**What this task involves:** All lines from the line containing "7 reactions and 8 genes." up to and including the last line of the listing below should be echoed exactly; no other lines belong in the response.

____ Exercise data

AGORA2 Enterococcus faecalis D1: Glutamate metabolism
Organism: Enterococcus faecalis D1
7 reactions and 8 genes.

- D-Glutamate ⇌ L-glutamate in the cytosol. glutamate racemase (EC 5.1.1.3), encoded by 1169247.3.1048.peg.
- 2-Oxoglutarate + L-alanine ⇌ L-glutamate + Pyruvate in the cytosol. L-Alanine Transaminase (EC 2.6.1.2), encoded by 1169247.3.1232.peg.
- ATP + L-glutamate + Ammonium → ADP + L-glutamine + H+ + phosphate in the cytosol. Glutamine Synthetase (EC 6.3.1.2), encoded by 1169247.3.1873_18.peg.
- 2 L-glutamate + NADP+ ⇌ 2-Oxoglutarate + L-glutamine + H+ + NADPH in the cytosol. L-Glutamate:NADP+ oxidoreductase (transaminating) (EC 1.4.1.13), encoded by unknown gene and (WU9_RS14170 or WU9_RS14270).
- L-glutamate + H2O + NADP+ ⇌ 2-Oxoglutarate + H+ + NADPH + Ammonium in the cytosol. glutamate dehydrogenase (NADP) (EC 1.4.1.4), encoded by 1169247.3.1340_8.peg.
- 2-Oxoglutarate + L-glutamine + H+ + NADH → 2 L-glutamate + NAD+ in the cytosol. glutamate synthase (NADH2) (EC 1.4.1.13), encoded by 1169247.3.2123_2.peg or 1169247.3.2144_2.peg.
- 1-Pyrroline-5-carboxylate + 2 H2O + NAD+ → L-glutamate + H+ + NADH in the cytosol. 1-pyrroline-5-carboxylate dehydrogenase (EC 1.5.1.12), no gene assigned.

Genes: 1169247.3.1232.peg, 1169247.3.1873_18.peg, 1169247.3.1340_8.peg, WU9_RS14170, WU9_RS14270, 1169247.3.1048.peg, 1169247.3.2123_2.peg, 1169247.3.2144_2.peg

________

**Answer space:**
7 reactions and 8 genes.

- D-Glutamate ⇌ L-glutamate in the cytosol. glutamate racemase (EC 5.1.1.3), encoded by 1169247.3.1048.peg.
- 2-Oxoglutarate + L-alanine ⇌ L-glutamate + Pyruvate in the cytosol. L-Alanine Transaminase (EC 2.6.1.2), encoded by 1169247.3.1232.peg.
- ATP + L-glutamate + Ammonium → ADP + L-glutamine + H+ + phosphate in the cytosol. Glutamine Synthetase (EC 6.3.1.2), encoded by 1169247.3.1873_18.peg.
- 2 L-glutamate + NADP+ ⇌ 2-Oxoglutarate + L-glutamine + H+ + NADPH in the cytosol. L-Glutamate:NADP+ oxidoreductase (transaminating) (EC 1.4.1.13), encoded by unknown gene and (WU9_RS14170 or WU9_RS14270).
- L-glutamate + H2O + NADP+ ⇌ 2-Oxoglutarate + H+ + NADPH + Ammonium in the cytosol. glutamate dehydrogenase (NADP) (EC 1.4.1.4), encoded by 1169247.3.1340_8.peg.
- 2-Oxoglutarate + L-glutamine + H+ + NADH → 2 L-glutamate + NAD+ in the cytosol. glutamate synthase (NADH2) (EC 1.4.1.13), encoded by 1169247.3.2123_2.peg or 1169247.3.2144_2.peg.
- 1-Pyrroline-5-carboxylate + 2 H2O + NAD+ → L-glutamate + H+ + NADH in the cytosol. 1-pyrroline-5-carboxylate dehydrogenase (EC 1.5.1.12), no gene assigned.

Genes: 1169247.3.1232.peg, 1169247.3.1873_18.peg, 1169247.3.1340_8.peg, WU9_RS14170, WU9_RS14270, 1169247.3.1048.peg, 1169247.3.2123_2.peg, 1169247.3.2144_2.peg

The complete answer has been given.